=== The problem ===
Your answer should hold every line of the records below that contains the string "Organism".

START Dataset

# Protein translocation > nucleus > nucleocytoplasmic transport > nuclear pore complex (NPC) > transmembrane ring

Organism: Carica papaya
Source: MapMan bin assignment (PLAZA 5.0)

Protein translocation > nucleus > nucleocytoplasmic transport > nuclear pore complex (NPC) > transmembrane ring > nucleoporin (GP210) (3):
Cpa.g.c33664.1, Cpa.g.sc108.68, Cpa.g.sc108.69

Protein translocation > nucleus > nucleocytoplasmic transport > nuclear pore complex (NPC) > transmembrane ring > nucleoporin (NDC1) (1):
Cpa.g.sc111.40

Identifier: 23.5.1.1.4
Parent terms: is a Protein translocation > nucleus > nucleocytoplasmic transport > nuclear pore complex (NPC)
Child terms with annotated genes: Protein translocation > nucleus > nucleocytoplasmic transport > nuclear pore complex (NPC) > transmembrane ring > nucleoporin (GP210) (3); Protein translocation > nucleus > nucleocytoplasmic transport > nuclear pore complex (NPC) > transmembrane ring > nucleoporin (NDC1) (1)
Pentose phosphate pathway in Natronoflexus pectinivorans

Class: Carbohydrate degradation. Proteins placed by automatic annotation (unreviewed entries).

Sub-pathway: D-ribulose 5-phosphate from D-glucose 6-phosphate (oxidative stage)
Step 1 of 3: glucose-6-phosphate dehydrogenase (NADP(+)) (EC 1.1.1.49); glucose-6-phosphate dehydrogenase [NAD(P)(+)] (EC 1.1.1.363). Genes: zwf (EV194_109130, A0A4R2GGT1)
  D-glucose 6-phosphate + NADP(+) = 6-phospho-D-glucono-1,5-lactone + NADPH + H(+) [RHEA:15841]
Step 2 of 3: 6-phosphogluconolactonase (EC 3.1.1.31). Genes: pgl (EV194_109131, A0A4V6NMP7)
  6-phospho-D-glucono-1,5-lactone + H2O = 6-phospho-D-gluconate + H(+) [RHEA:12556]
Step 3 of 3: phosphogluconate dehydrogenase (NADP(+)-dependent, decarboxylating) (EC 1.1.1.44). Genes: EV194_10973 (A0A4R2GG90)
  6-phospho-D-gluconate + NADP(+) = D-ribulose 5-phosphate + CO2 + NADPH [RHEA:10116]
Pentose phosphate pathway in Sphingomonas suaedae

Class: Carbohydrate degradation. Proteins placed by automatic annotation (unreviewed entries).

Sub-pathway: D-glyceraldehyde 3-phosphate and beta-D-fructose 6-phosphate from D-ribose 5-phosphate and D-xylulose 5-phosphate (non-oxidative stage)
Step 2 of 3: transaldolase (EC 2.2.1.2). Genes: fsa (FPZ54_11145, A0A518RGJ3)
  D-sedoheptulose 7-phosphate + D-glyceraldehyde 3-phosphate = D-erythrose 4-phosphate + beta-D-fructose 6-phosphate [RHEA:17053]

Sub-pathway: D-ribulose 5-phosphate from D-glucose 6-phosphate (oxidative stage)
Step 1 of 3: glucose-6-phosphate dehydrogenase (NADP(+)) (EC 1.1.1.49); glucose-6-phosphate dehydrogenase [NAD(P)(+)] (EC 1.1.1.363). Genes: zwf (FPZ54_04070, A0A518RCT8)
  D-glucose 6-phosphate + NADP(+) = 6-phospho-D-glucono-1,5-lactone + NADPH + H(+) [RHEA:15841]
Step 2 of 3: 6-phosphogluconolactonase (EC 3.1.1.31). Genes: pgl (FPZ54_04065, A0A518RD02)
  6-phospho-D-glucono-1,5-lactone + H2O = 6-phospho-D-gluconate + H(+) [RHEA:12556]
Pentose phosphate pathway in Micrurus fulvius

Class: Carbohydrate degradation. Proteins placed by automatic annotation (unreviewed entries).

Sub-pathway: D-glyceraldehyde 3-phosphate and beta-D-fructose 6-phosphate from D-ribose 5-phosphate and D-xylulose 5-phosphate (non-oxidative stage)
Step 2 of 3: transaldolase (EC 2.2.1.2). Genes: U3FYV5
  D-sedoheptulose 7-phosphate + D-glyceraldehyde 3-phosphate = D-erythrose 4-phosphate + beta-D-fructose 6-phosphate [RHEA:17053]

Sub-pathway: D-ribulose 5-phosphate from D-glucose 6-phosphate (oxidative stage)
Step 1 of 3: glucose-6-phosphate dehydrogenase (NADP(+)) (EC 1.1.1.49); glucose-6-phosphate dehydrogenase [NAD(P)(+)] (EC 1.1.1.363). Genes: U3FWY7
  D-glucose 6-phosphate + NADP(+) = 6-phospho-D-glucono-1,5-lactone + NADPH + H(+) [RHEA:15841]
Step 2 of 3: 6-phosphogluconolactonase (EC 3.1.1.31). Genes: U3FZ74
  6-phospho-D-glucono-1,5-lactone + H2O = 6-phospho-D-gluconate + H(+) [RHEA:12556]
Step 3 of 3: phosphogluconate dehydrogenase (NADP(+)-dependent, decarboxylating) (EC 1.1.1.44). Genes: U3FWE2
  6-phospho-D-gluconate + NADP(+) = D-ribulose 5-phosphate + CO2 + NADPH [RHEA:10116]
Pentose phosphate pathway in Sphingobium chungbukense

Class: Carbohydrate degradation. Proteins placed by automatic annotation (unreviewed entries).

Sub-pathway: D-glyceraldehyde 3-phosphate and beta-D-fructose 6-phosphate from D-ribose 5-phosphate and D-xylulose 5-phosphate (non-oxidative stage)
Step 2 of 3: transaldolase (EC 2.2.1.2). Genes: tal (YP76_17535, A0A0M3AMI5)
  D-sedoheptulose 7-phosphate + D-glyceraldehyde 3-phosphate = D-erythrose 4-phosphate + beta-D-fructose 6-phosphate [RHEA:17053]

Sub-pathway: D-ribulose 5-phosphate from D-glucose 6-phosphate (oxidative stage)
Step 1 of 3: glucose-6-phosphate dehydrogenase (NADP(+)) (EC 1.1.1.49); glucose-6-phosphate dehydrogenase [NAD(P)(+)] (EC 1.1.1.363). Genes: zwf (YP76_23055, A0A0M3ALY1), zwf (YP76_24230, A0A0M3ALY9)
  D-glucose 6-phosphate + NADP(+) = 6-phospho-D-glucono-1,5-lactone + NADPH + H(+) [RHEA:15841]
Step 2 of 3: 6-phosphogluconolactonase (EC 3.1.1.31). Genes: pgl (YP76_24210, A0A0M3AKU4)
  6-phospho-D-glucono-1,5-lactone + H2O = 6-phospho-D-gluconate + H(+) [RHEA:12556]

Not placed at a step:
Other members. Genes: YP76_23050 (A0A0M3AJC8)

END Dataset
START Dataset

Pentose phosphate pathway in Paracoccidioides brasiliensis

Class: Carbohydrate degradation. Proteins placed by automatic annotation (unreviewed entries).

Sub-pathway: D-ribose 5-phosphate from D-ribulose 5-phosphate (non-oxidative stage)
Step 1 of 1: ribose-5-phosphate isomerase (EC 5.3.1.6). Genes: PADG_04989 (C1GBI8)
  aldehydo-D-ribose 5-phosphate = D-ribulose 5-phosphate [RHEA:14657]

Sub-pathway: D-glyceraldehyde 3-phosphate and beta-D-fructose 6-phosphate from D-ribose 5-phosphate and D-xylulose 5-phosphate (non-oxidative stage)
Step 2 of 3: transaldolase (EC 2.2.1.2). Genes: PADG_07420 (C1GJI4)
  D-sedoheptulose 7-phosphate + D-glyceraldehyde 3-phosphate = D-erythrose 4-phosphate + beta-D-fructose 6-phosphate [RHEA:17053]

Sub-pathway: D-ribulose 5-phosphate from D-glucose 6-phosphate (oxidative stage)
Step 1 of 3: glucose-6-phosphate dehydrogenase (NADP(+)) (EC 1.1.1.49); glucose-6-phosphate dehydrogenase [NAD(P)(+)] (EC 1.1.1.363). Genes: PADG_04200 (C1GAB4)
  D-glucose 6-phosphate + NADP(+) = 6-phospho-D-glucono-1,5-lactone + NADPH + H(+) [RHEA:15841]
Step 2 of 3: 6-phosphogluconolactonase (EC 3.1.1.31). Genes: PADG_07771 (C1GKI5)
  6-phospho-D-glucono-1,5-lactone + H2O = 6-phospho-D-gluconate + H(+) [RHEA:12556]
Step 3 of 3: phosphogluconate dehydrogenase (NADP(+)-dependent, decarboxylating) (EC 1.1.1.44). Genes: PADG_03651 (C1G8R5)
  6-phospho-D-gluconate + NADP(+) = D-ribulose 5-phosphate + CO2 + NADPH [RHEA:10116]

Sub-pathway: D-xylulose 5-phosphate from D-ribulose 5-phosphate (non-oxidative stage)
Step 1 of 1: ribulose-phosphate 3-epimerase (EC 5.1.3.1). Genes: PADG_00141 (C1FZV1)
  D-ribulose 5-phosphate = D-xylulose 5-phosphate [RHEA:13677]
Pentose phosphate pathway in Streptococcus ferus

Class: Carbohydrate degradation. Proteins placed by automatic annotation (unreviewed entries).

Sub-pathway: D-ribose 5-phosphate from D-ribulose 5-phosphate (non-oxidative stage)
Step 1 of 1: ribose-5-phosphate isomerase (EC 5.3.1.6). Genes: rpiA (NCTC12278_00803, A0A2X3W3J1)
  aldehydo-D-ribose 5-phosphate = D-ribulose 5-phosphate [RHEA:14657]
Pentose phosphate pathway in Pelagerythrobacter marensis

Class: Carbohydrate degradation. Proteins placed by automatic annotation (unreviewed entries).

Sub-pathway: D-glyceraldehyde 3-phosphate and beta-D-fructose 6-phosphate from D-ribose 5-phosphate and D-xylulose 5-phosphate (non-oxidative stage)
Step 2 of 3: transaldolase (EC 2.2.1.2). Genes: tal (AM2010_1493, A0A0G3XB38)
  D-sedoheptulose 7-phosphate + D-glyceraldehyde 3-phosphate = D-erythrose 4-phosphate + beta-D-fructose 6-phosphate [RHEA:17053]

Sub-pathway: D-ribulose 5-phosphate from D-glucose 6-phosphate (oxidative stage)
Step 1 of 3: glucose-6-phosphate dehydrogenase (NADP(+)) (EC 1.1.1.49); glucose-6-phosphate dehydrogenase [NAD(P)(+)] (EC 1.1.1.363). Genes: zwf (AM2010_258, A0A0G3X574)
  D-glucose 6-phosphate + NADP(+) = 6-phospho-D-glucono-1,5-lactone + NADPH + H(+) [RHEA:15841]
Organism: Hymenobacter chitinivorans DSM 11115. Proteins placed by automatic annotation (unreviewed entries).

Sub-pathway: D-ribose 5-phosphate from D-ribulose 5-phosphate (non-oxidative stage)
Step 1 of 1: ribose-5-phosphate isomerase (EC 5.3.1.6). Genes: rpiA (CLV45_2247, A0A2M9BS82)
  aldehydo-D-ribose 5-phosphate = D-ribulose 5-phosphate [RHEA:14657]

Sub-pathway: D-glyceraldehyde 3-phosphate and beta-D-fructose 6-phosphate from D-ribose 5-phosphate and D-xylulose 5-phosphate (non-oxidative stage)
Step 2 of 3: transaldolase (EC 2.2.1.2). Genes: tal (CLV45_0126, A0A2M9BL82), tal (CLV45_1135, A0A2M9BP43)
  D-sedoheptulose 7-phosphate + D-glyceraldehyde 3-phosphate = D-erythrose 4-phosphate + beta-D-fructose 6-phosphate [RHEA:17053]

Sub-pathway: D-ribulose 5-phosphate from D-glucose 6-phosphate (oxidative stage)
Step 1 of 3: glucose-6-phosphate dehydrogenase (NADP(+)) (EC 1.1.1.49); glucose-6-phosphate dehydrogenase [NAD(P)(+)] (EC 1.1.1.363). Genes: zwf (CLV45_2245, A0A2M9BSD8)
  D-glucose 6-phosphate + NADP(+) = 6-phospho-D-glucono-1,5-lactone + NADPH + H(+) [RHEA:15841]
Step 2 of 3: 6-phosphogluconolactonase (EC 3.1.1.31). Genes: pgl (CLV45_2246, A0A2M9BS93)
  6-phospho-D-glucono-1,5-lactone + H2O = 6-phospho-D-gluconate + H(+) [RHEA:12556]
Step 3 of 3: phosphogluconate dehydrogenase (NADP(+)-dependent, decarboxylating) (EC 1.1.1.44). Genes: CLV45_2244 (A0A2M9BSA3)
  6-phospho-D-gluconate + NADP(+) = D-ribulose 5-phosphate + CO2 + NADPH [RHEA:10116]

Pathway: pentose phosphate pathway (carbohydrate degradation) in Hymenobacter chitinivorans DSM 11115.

END Dataset

=== Expected answer ===
Organism: Carica papaya
Organism: Hymenobacter chitinivorans DSM 11115. Proteins placed by automatic annotation (unreviewed entries).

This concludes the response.